To incorporate multiple domains into an overall grade of the SOE, we used the estimate of the summary risk-of-bias score, directness, consistency, and precision to evaluate an intervention. We used a qualitative approach to incorporating these multiple domains into an overall grade. We initially assigned SOE for all outcomes based on their risk-of-bias ratings. We assigned low risk-of-bias studies a high SOE and vice versa. We rated consistent, precise, and direct evidence from such low risk-of-bias studies as high-grade SOE. We downgraded the SOE when we could not determine consistency (i.e., single study) or when we deemed results inconsistent. We downgraded the SOE when evidence was indirect. Imprecision or unknown precision also led to a downgrade in the SOE (Figure 2).

Figure 2

Algorithm for rating the strength of evidence.

We classified evidence pertaining to KQs1–4 into four categories: (1) “High” grade, indicating high confidence that the evidence reflects the true effect, and further research is very unlikely to change our confidence in the estimate of the effect; (2) “Moderate” grade, indicating moderate confidence that the evidence reflects the true effect, and further research may change our confidence in the estimate of the effect and may change the estimate; (3) “Low” grade, indicating low confidence that the evidence reflects the true effect, and further research is likely to change our confidence in the estimate of the effect and is likely to change the estimate; and (4) “Insufficient” grade, indicating evidence is either unavailable or inadequate to draw a conclusion.

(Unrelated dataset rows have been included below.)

[Further reactions]
  Acetyl-CoA <=> Malonyl-CoA. ATP + Acetyl-CoA + HCO3- <=> ADP + Orthophosphate + Malonyl-CoA (R00742, EC 6.4.1.2). Catalysed by acetyl-CoA carboxylase, biotin carboxylase subunit: accC (HPB8_418); acetyl-CoA carboxylase carboxyl transferase subunit alpha: accA (HPB8_753); acetyl-CoA carboxylase carboxyl transferase subunit beta: accD (HPB8_596); acetyl-CoA carboxylase biotin carboxyl carrier protein: accB (HPB8_419).
  Acetoacetyl-CoA <=> Acetyl-CoA. 2 Acetyl-CoA <=> CoA + Acetoacetyl-CoA (R00238, EC 2.3.1.9). Catalysed by acetyl-CoA C-acetyltransferase: atoB (HPB8_890).
  2-Hydroxymuconate <=> gamma-Oxalocrotonate (R03966, EC 5.3.2.6). Catalysed by 4-oxalocrotonate tautomerase: dmpI (HPB8_625).
  2-Hydroxy-5-methyl-cis,cis-muconate <=> 2-Oxo-5-methyl-cis-muconate (R05389, EC 5.3.2.6). Catalysed by 4-oxalocrotonate tautomerase: dmpI.
  Oxaloacetate + Acetyl-CoA <=> Citrate. Citrate + CoA <=> Acetyl-CoA + H2O + Oxaloacetate (R00351, EC 2.3.3.1). Catalysed by citrate synthase: gltA (HPB8_1598).
  Isocitrate <=> Oxalosuccinate. Isocitrate + NADP+ <=> Oxalosuccinate + NADPH + H+ (R01899, EC 1.1.1.42). Catalysed by isocitrate dehydrogenase: icd.
  Oxalosuccinate <=> 2-Oxoglutarate. Oxalosuccinate <=> 2-Oxoglutarate + CO2 (R00268, EC 1.1.1.42). Catalysed by isocitrate dehydrogenase: icd.
  2-Oxoglutarate <=> L-Glutamate. L-Glutamate + NADP+ + H2O <=> 2-Oxoglutarate + Ammonia + NADPH + H+ (R00248, EC 1.4.1.4). Catalysed by glutamate dehydrogenase (NADP+): gdhA (HPB8_429).
  Glycine <=> L-Serine. 5,10-Methylenetetrahydrofolate + Glycine + H2O <=> Tetrahydrofolate + L-Serine (R00945, EC 2.1.2.1). Catalysed by glycine hydroxymethyltransferase: glyA (HPB8_1383).
  2-Phospho-D-glycerate <=> Phosphoenolpyruvate. 2-Phospho-D-glycerate <=> Phosphoenolpyruvate + H2O (R00658, EC 4.2.1.11). Catalysed by enolase 1/2/3: eno (HPB8_1411).
  Acetyl phosphate <=> Acetyl-CoA. Acetyl-CoA + Orthophosphate <=> CoA + Acetyl phosphate (R00230, EC 2.3.1.8). Catalysed by phosphate acetyltransferase: pta (HPB8_647).
  Acetate <=> Acetyl-CoA. ATP + Acetate + CoA <=> AMP + Diphosphate + Acetyl-CoA (R00235, EC 6.2.1.1). Catalysed by acetyl-CoA synthetase: acsA (HPB8_1163).
  10-Formyltetrahydrofolate <=> 5,10-Methenyltetrahydrofolate. 5,10-Methenyltetrahydrofolate + H2O <=> 10-Formyltetrahydrofolate + H+ (R01655, EC 3.5.4.9). Catalysed by methylenetetrahydrofolate dehydrogenase (NADP+) / methenyltetrahydrofolate cyclohydrolase: folD (HPB8_773).
  5,10-Methenyltetrahydrofolate <=> 5,10-Methylenetetrahydrofolate. 5,10-Methylenetetrahydrofolate + NADP+ <=> 5,10-Methenyltetrahydrofolate + NADPH (R01220, EC 1.5.1.5). Catalysed by methylenetetrahydrofolate dehydrogenase (NADP+) / methenyltetrahydrofolate cyclohydrolase: folD.
  L-Aspartate <=> 4-Phospho-L-aspartate. ATP + L-Aspartate <=> ADP + 4-Phospho-L-aspartate (R00480, EC 2.7.2.4). Catalysed by aspartate kinase: lysC (HPB8_256).
  4-Phospho-L-aspartate <=> L-Aspartate 4-semialdehyde. L-Aspartate 4-semialdehyde + Orthophosphate + NADP+ <=> 4-Phospho-L-aspartate + NADPH + H+ (R02291, EC 1.2.1.11). Catalysed by aspartate-semialdehyde dehydrogenase: asd (HPB8_302).
  (Z)-But-2-ene-1,2,3-tricarboxylate <=> (2S,3R)-3-Hydroxybutane-1,2,3-tricarboxylate. (2S,3R)-3-Hydroxybutane-1,2,3-tricarboxylate <=> (Z)-But-2-ene-1,2,3-tricarboxylate + H2O (R04425, EC 4.2.1.99). Catalysed by aconitate hydratase 2 / 2-methylisocitrate dehydratase: acnB.
  (S)-Malate <=> Oxaloacetate. (S)-Malate + Quinone <=> Oxaloacetate + Hydroquinone (R00361, EC 1.1.5.4). Catalysed by malate dehydrogenase (quinone): mqo (HPB8_1479).
  Glycolate <=> Glyoxylate. Glycolate + Oxygen <=> Glyoxylate + Hydrogen peroxide (R00475, EC 1.1.3.15). Catalysed by glycolate dehydrogenase FAD-linked subunit: glcD1 (HPB8_693).
  Glycolate <=> Glyoxylate. Glycolate + Acceptor <=> Glyoxylate + Reduced acceptor (R00476, EC 1.1.99.14). Catalysed by glycolate dehydrogenase FAD-linked subunit: glcD1.
  L-Glutamate <=> L-Glutamyl-tRNA(Glu). tRNA(Glu) + L-Glutamate + ATP <=> L-Glutamyl-tRNA(Glu) + Diphosphate + AMP (R05578, EC 6.1.1.17). Catalysed by glutamyl-tRNA synthetase: gltX3 (HPB8_1106), gltX1 (HPB8_845).
  L-Glutamyl-tRNA(Glu) <=> (S)-4-Amino-5-oxopentanoate. L-Glutamyl-tRNA(Glu) + NADPH + H+ <=> (S)-4-Amino-5-oxopentanoate + tRNA(Glu) + NADP+ (R04109, EC 1.2.1.70). Catalysed by glutamyl-tRNA reductase: hemA (HPB8_1324).
  (S)-4-Amino-5-oxopentanoate <=> 5-Aminolevulinate. 5-Aminolevulinate <=> (S)-4-Amino-5-oxopentanoate (R02272, EC 5.4.3.8). Catalysed by glutamate-1-semialdehyde 2,1-aminomutase: hemL (HPB8_1256).
  5-Aminolevulinate <=> Porphobilinogen. 2 5-Aminolevulinate <=> Porphobilinogen + 2 H2O (R00036, EC 4.2.1.24). Catalysed by porphobilinogen synthase: hemB (HPB8_1402).
  Porphobilinogen <=> Hydroxymethylbilane. 4 Porphobilinogen + H2O <=> Hydroxymethylbilane + 4 Ammonia (R00084, EC 2.5.1.61). Catalysed by hydroxymethylbilane synthase: hemC (HPB8_1326).
  Hydroxymethylbilane <=> Uroporphyrinogen III. Hydroxymethylbilane <=> Uroporphyrinogen III + H2O (R03165, EC 4.2.1.75). Catalysed by uroporphyrinogen-III synthase: hemD (HPB8_261).
  3-Phospho-D-glycerate <=> 3-Phosphonooxypyruvate. 3-Phospho-D-glycerate + NAD+ <=> 3-Phosphonooxypyruvate + NADH + H+ (R01513, EC 1.1.1.95). Catalysed by D-3-phosphoglycerate dehydrogenase / 2-oxoglutarate reductase: serA (HPB8_448).
  D-Ribose 5-phosphate <=> 5-Phospho-alpha-D-ribose 1-diphosphate. ATP + D-Ribose 5-phosphate <=> AMP + 5-Phospho-alpha-D-ribose 1-diphosphate (R01049, EC 2.7.6.1). Catalysed by ribose-phosphate pyrophosphokinase: prsA (HPB8_949).
  L-Serine <=> O-Acetyl-L-serine. L-Serine + Acetyl-CoA <=> O-Acetyl-L-serine + CoA (R00586, EC 2.3.1.30). Catalysed by serine O-acetyltransferase: cysE (HPB8_278).
  Hydrogen sulfide + O-Acetyl-L-serine <=> Acetate + L-Cysteine. O-Acetyl-L-serine + Hydrogen sulfide <=> L-Cysteine + Acetate (R00897, EC 2.5.1.47). Catalysed by cysteine synthase: cysM (HPB8_1458).
  L-Serine <=> 5,10-Methylenetetrahydromethanopterin. L-Serine + 5,6,7,8-Tetrahydromethanopterin <=> 5,10-Methylenetetrahydromethanopterin + Glycine + H2O (R09099, EC 2.1.2.1). Catalysed by glycine hydroxymethyltransferase: glyA.
  2-Phospho-D-glycerate <=> 3-Phospho-D-glycerate (R01518, EC 5.4.2.12). Catalysed by 2,3-bisphosphoglycerate-independent phosphoglycerate mutase: pgm (HPB8_572).
  alpha-D-Glucose 6-phosphate <=> beta-D-Fructose 6-phosphate (R02740, EC 5.3.1.9). Catalysed by glucose-6-phosphate isomerase: pgi.
  4-Hydroxybenzoate <=> Phenol. 4-Hydroxybenzoate <=> Phenol + CO2 (R01238, EC 4.1.1.61). Catalysed by flavin prenyltransferase: ubiD1 (HPB8_54).
  L-Aspartate 4-semialdehyde <=> (2S,4S)-4-Hydroxy-2,3,4,5-tetrahydrodipicolinate. L-Aspartate 4-semialdehyde + Pyruvate <=> (2S,4S)-4-Hydroxy-2,3,4,5-tetrahydrodipicolinate + H2O (R10147, EC 4.3.3.7). Catalysed by 4-hydroxy-tetrahydrodipicolinate synthase: dapA (HPB8_1129).
  Urea <=> HCO3- + Ammonia. Urea + 2 H2O <=> HCO3- + 2 Ammonia (R13420, EC 3.5.1.5). Catalysed by urease subunit alpha: ureC (HPB8_1493); urease subunit gamma/beta: ureA (HPB8_1492).
  Ammonia <=> L-Glutamine. ATP + L-Glutamate + Ammonia <=> ADP + Orthophosphate + L-Glutamine (R00253, EC 6.3.1.2). Catalysed by glutamine synthetase: glnA (HPB8_728).
  Acrylic acid <=> Acrylamide. Acrylic acid + Ammonia <=> Acrylamide + H2O (R05551, EC 3.5.1.4). Catalysed by amidase: aimE3 (HPB8_1268).
  D-Glucose 1-phosphate <=> UDP-glucose. UTP + D-Glucose 1-phosphate <=> Diphosphate + UDP-glucose (R00289, EC 2.7.7.9). Catalysed by UTP--glucose-1-phosphate uridylyltransferase: galU (HPB8_848).
  O-Phospho-L-serine <=> L-Serine. O-Phospho-L-serine + H2O <=> L-Serine + Orthophosphate (R00582, EC 3.1.3.3). Catalysed by phosphoserine phosphatase: serB (HPB8_855).
  Ethanol <=> Acetaldehyde. Ethanol + NADP+ <=> Acetaldehyde + NADPH + H+ (R00746, EC 1.1.1.2). Catalysed by alcohol dehydrogenase (NADP+): adh (HPB8_400).
  D-Fructose 1-phosphate <=> Glycerone phosphate. D-Fructose 1-phosphate <=> Glycerone phosphate + D-Glyceraldehyde (R02568, EC 4.1.2.13). Catalysed by fructose-bisphosphate aldolase, class II: fbaA.
  beta-D-Glucose <=> beta-D-Glucose 6-phosphate. ATP + beta-D-Glucose <=> ADP + beta-D-Glucose 6-phosphate (R01600, EC 2.7.1.2). Catalysed by glucokinase: glk (HPB8_401).
  alpha-D-Glucose <=> alpha-D-Glucose 6-phosphate. ATP + alpha-D-Glucose <=> ADP + alpha-D-Glucose 6-phosphate (R01786, EC 2.7.1.2). Catalysed by glucokinase: glk.
  D-Glucose 1-phosphate <=> alpha-D-Glucose 6-phosphate (R00959, EC 5.4.2.2). Catalysed by phosphomannomutase / phosphoglucomutase: algC (HPB8_205).
  L-Homoserine <=> O-Phospho-L-homoserine. ATP + L-Homoserine <=> ADP + O-Phospho-L-homoserine (R01771, EC 2.7.1.39). Catalysed by homoserine kinase: thrB (HPB8_1169).
  O-Phospho-L-homoserine <=> L-Threonine. O-Phospho-L-homoserine + H2O <=> L-Threonine + Orthophosphate (R01466, EC 4.2.3.1). Catalysed by threonine synthase: thrC (HPB8_1468).
  L-Homoserine <=> L-Aspartate 4-semialdehyde. L-Homoserine + NAD+ <=> L-Aspartate 4-semialdehyde + NADH + H+ (R01773, EC 1.1.1.3). Catalysed by homoserine dehydrogenase: thrA (HPB8_1031).
  L-Homoserine <=> L-Aspartate 4-semialdehyde. L-Homoserine + NADP+ <=> L-Aspartate 4-semialdehyde + NADPH + H+ (R01775, EC 1.1.1.3). Catalysed by homoserine dehydrogenase: thrA.
  Trimethylamine N-oxide <=> Trimethylamine. Trimethylamine + 2 Ferricytochrome c + H2O <=> Trimethylamine N-oxide + 2 Ferrocytochrome c + 2 H+ (R02560, EC 1.7.2.3). Catalysed by trimethylamine-N-oxide reductase (cytochrome c): torZ (HPB8_459).
  N-Succinyl-LL-2,6-diaminoheptanedioate <=> LL-2,6-Diaminoheptanedioate. N-Succinyl-LL-2,6-diaminoheptanedioate + H2O <=> Succinate + LL-2,6-Diaminoheptanedioate (R02734, EC 3.5.1.18). Catalysed by succinyl-diaminopimelate desuccinylase: dapE (HPB8_1353).
  LL-2,6-Diaminoheptanedioate <=> meso-2,6-Diaminoheptanedioate (R02735, EC 5.1.1.7). Catalysed by diaminopimelate epimerase: dapF (HPB8_762).
  meso-2,6-Diaminoheptanedioate <=> L-Lysine. meso-2,6-Diaminoheptanedioate <=> L-Lysine + CO2 (R00451, EC 4.1.1.20). Catalysed by diaminopimelate decarboxylase: lysA (HPB8_1272).
  L-Fuculose 1-phosphate <=> (S)-Lactaldehyde + Glycerone phosphate. L-Fuculose 1-phosphate <=> Glycerone phosphate + (S)-Lactaldehyde (R02262, EC 4.1.2.17). Catalysed by L-fuculose-phosphate aldolase: fucA (HPB8_1453).
  D-Allose 6-phosphate <=> D-Allulose 6-phosphate (R09030, EC 5.3.1.6). Catalysed by ribose 5-phosphate isomerase B: rpiB.
  2,3,4,5-Tetrahydrodipicolinate <=> (2S,4S)-4-Hydroxy-2,3,4,5-tetrahydrodipicolinate. 2,3,4,5-Tetrahydrodipicolinate + NAD+ + H2O <=> (2S,4S)-4-Hydroxy-2,3,4,5-tetrahydrodipicolinate + NADH + H+ (R04198, EC 1.17.1.8). Catalysed by 4-hydroxy-tetrahydrodipicolinate reductase: dapB (HPB8_694).
  2,3,4,5-Tetrahydrodipicolinate <=> (2S,4S)-4-Hydroxy-2,3,4,5-tetrahydrodipicolinate. 2,3,4,5-Tetrahydrodipicolinate + NADP+ + H2O <=> (2S,4S)-4-Hydroxy-2,3,4,5-tetrahydrodipicolinate + NADPH + H+ (R04199, EC 1.17.1.8). Catalysed by 4-hydroxy-tetrahydrodipicolinate reductase: dapB.
  2,3,4,5-Tetrahydrodipicolinate <=> N-Succinyl-2-L-amino-6-oxoheptanedioate. Succinyl-CoA + 2,3,4,5-Tetrahydrodipicolinate + H2O <=> CoA + N-Succinyl-2-L-amino-6-oxoheptanedioate (R04365, EC 2.3.1.117). Catalysed by 2,3,4,5-tetrahydropyridine-2,6-dicarboxylate N-succinyltransferase: dapD (HPB8_825).
  2-Phenylacetamide <=> Phenylacetic acid. 2-Phenylacetamide + H2O <=> Phenylacetic acid + Ammonia (R02540, EC 3.5.1.4). Catalysed by amidase: aimE3.
  Benzamide <=> Benzoate. Benzamide + H2O <=> Benzoate + Ammonia (R05590, EC 3.5.1.4). Catalysed by amidase: aimE3.
  2,4-Diamino-6-nitrotoluene <=> 2,4-Diamino-6-hydroxylaminotoluene (R08034, EC 1.2.7.1). Catalysed by pyruvate ferredoxin oxidoreductase alpha subunit: porA; pyruvate ferredoxin oxidoreductase beta subunit: porB; pyruvate ferredoxin oxidoreductase delta subunit: porD; pyruvate ferredoxin oxidoreductase gamma subunit: porG.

We did not incorporate the optional domain of publication bias in the evidence grade. However, if we found qualitative evidence of publication bias, the ultimate conclusions took that into consideration. Thus, low SOE with probable publication bias translated into a very weak conclusion.

Applicability

We assessed applicability separately for the different outcomes for the entire body of evidence guided by the PICOTS framework as recommended in the “Methods Guide for Effectiveness and Comparative Effectiveness Reviews.”⁴⁵ One of the potential factors we assessed was intervention fidelity (e.g., duration of structured meditation training, total amount of meditation practice (dose of meditation), subject adherence with meditation, subject proficiency with meditation, instructor qualifications, and study selection criteria for participants). We also assessed the selection process of these studies to evaluate the concern that participants in meditation studies are highly-selected, such as trained meditators. In addition, we assessed whether findings were applicable to various ethnic groups or whether the applicability of evidence was limited by race, ethnicity, or education.

Peer Review and Public Commentary

We invited experts in mind/body medicine and TM, as well as individuals representing stakeholder and user communities to provide external peer review of this comparative effectiveness review; AHRQ and an associate editor also provided comments. The draft report was posted on the AHRQ Web site for 4 weeks to elicit public comment. We addressed all reviewer comments, revising the text as appropriate, and documented everything in a disposition of comments report that we will make available 3 months after AHRQ posts the final comparative effectiveness review on its Web site.